--- START ---

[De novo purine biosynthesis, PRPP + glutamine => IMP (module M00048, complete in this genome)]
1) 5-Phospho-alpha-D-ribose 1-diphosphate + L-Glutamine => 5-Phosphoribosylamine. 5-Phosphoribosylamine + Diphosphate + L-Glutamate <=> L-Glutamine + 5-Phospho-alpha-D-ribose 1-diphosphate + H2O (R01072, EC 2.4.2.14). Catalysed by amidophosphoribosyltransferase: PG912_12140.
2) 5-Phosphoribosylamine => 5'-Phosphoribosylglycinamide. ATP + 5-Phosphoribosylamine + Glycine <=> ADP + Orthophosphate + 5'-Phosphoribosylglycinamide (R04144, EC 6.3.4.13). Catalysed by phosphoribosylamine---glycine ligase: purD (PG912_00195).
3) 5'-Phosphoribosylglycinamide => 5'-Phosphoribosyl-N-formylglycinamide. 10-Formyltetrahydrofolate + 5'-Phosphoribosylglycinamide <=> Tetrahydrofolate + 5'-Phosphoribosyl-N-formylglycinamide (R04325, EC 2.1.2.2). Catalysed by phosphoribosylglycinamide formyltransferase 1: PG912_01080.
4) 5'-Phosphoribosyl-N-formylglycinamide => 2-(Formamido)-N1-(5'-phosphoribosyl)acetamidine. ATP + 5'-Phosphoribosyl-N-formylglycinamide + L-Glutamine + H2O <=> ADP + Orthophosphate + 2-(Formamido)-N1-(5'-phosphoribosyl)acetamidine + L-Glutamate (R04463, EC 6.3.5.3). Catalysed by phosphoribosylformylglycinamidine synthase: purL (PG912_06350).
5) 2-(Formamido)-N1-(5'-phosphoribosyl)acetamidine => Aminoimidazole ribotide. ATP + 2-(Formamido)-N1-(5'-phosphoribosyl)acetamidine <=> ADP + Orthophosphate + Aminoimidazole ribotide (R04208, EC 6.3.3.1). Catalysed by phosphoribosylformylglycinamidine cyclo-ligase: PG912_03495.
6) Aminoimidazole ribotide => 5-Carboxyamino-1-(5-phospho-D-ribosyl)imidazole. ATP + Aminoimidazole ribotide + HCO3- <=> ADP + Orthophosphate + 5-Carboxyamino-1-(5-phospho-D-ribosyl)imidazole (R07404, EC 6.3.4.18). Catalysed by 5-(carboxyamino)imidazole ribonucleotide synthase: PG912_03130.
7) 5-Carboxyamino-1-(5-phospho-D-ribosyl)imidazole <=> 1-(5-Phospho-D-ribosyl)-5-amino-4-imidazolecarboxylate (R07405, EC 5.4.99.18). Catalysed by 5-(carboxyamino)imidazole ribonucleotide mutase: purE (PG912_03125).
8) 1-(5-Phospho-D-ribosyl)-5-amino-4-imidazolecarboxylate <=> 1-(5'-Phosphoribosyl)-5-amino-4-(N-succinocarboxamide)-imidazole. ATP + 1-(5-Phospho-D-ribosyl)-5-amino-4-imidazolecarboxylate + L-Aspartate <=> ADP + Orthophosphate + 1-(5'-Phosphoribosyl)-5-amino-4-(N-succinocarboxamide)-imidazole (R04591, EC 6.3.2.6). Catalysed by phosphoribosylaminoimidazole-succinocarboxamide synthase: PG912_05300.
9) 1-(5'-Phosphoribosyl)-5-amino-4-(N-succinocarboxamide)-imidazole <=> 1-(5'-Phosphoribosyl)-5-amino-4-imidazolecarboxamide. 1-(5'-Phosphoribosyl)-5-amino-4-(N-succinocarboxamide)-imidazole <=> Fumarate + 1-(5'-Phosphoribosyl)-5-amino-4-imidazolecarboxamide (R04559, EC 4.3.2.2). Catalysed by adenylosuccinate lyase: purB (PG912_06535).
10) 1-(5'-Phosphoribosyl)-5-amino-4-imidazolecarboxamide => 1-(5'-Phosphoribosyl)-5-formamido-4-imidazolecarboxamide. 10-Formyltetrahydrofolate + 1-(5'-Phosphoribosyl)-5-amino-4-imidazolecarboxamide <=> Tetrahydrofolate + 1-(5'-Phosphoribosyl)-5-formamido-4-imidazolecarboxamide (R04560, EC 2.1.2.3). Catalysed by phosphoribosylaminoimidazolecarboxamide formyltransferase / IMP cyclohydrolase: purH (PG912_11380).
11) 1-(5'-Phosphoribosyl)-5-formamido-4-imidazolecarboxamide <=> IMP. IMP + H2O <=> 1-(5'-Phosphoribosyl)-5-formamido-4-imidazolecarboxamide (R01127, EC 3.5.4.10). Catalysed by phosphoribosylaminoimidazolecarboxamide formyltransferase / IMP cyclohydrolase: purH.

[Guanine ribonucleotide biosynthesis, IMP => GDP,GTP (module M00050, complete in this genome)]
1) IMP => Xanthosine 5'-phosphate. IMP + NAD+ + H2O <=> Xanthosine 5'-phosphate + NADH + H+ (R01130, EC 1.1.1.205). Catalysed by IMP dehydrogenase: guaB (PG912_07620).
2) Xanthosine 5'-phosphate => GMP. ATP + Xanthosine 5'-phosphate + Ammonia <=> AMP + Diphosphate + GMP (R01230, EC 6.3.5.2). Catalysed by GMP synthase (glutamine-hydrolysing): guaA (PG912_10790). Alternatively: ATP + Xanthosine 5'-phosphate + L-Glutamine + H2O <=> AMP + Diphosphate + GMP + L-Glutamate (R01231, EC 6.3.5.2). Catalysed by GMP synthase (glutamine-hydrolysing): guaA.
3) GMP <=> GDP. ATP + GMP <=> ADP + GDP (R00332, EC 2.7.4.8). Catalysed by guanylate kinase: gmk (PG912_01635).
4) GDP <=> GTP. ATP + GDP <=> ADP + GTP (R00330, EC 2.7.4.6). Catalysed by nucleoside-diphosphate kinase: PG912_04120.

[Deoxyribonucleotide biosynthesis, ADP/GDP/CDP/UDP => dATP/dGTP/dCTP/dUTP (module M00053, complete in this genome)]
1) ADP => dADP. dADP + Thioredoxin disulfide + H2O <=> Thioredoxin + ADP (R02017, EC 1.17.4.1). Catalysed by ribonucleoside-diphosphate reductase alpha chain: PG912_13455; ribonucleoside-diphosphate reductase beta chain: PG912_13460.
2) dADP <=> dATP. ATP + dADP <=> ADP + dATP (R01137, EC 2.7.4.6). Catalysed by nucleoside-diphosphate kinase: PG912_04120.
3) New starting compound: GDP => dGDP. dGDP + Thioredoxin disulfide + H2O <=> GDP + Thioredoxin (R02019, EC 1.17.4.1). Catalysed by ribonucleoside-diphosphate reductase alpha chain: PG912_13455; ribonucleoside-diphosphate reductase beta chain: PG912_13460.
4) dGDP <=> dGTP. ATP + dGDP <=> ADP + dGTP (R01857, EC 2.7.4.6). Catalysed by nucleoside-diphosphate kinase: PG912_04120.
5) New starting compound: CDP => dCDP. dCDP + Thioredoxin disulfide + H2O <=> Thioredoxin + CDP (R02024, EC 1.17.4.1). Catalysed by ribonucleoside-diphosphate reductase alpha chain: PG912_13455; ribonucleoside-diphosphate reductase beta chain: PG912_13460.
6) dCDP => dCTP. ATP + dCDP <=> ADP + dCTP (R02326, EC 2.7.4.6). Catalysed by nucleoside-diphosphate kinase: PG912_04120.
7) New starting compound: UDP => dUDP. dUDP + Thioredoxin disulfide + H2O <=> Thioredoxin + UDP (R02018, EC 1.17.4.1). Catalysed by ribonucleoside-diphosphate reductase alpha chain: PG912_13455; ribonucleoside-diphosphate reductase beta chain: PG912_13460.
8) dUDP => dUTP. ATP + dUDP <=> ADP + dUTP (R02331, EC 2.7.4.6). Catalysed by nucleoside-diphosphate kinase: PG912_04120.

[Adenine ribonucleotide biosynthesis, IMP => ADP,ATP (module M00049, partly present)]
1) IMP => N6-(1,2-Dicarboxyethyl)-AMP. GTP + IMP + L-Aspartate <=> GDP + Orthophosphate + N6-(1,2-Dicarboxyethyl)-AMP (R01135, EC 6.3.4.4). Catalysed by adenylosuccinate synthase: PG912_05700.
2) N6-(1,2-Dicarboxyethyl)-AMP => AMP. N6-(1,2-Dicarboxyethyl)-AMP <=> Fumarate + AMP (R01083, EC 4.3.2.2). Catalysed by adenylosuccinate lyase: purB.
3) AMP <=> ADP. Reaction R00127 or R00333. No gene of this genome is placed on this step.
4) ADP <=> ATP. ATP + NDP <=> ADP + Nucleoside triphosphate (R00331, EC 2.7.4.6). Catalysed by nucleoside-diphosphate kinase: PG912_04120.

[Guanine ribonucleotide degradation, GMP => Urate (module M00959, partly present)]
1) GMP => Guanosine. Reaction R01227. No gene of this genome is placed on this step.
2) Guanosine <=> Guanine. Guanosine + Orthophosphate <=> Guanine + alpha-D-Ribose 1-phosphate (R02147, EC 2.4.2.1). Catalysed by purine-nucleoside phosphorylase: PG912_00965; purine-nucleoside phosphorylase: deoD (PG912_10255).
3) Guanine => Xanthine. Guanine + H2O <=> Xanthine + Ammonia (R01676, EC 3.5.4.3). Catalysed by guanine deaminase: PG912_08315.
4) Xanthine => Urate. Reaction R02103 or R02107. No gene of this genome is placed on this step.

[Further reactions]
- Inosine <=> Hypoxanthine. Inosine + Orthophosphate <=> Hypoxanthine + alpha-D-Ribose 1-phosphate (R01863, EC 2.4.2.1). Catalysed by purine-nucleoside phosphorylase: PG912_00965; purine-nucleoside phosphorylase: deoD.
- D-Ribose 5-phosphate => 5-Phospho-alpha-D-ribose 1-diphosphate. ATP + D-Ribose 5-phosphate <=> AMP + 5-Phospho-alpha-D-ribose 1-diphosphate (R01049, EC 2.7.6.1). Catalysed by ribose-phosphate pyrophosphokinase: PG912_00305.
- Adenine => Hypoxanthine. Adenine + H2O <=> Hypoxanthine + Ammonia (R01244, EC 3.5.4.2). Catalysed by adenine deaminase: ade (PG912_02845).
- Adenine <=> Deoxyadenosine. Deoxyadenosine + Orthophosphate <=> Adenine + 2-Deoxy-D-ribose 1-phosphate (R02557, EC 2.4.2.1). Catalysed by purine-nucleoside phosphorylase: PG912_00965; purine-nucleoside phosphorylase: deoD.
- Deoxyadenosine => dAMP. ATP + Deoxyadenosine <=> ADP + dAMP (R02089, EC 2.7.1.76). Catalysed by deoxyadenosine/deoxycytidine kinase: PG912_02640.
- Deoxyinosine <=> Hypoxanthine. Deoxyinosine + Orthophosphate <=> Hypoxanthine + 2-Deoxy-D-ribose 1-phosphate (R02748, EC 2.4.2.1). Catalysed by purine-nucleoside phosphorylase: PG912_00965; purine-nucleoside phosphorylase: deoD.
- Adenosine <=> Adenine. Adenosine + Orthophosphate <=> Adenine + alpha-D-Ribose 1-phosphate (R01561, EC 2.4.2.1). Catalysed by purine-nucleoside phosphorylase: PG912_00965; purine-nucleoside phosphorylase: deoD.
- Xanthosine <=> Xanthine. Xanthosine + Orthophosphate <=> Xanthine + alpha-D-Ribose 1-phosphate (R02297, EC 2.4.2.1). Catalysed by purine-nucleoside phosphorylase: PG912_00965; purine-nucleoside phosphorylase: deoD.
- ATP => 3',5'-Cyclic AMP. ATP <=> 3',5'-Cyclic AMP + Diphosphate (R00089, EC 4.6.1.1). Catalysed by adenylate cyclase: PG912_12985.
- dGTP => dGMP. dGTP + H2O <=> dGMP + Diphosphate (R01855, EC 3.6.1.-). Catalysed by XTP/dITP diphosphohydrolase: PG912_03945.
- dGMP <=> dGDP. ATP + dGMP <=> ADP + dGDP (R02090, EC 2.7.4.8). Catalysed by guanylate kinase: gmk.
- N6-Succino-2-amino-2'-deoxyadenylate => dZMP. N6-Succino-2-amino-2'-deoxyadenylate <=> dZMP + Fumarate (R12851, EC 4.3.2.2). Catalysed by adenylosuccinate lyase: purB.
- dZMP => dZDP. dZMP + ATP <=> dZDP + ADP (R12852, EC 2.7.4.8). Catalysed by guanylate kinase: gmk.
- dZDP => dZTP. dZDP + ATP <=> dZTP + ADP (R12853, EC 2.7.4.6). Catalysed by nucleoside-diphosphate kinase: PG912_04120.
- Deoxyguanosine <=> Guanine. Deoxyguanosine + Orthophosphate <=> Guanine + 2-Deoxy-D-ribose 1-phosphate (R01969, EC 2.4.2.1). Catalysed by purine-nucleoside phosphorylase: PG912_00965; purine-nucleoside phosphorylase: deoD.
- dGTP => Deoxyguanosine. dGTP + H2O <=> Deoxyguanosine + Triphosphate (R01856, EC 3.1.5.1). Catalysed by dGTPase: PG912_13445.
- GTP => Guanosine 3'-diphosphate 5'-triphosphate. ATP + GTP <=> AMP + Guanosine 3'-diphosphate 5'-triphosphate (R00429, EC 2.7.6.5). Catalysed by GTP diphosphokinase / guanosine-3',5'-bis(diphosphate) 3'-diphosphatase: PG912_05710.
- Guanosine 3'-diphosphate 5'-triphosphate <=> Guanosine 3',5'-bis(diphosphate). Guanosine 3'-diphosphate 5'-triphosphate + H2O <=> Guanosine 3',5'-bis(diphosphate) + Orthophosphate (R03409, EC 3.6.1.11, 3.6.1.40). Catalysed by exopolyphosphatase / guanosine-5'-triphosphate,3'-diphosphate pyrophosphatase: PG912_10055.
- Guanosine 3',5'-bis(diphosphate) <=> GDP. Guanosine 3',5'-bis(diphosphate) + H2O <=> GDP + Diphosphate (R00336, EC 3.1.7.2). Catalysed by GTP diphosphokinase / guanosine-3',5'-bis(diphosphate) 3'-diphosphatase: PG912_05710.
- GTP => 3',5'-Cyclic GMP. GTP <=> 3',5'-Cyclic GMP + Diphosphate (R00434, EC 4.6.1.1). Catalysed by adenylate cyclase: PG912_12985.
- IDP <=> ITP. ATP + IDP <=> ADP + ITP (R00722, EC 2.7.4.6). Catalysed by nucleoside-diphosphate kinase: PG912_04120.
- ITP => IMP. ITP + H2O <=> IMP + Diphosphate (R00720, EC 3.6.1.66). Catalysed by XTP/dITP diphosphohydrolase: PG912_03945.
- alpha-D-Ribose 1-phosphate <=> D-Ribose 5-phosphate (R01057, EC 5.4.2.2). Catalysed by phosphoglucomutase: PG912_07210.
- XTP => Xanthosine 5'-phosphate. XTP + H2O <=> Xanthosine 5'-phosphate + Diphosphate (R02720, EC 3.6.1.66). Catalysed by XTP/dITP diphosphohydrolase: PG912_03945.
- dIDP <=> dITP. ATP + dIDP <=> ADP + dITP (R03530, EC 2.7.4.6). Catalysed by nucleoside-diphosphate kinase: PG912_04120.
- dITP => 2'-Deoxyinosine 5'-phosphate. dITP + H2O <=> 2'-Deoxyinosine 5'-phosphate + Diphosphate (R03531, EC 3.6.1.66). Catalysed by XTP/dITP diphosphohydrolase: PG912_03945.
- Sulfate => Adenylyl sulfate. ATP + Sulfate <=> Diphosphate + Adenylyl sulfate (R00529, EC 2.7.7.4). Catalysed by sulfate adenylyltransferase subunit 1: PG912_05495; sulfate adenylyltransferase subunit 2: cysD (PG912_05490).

--- END ---

## [Exercise goal]
An exact copy of the lines above between the line holding "- GTP => Guanosine" and the line holding "- Guanosine 3',5'-bis(diphosphate)", inclusive, is the whole answer.

## [Solved exercise]
- GTP => Guanosine 3'-diphosphate 5'-triphosphate. ATP + GTP <=> AMP + Guanosine 3'-diphosphate 5'-triphosphate (R00429, EC 2.7.6.5). Catalysed by GTP diphosphokinase / guanosine-3',5'-bis(diphosphate) 3'-diphosphatase: PG912_05710.
- Guanosine 3'-diphosphate 5'-triphosphate <=> Guanosine 3',5'-bis(diphosphate). Guanosine 3'-diphosphate 5'-triphosphate + H2O <=> Guanosine 3',5'-bis(diphosphate) + Orthophosphate (R03409, EC 3.6.1.11, 3.6.1.40). Catalysed by exopolyphosphatase / guanosine-5'-triphosphate,3'-diphosphate pyrophosphatase: PG912_10055.
- Guanosine 3',5'-bis(diphosphate) <=> GDP. Guanosine 3',5'-bis(diphosphate) + H2O <=> GDP + Diphosphate (R00336, EC 3.1.7.2). Catalysed by GTP diphosphokinase / guanosine-3',5'-bis(diphosphate) 3'-diphosphatase: PG912_05710.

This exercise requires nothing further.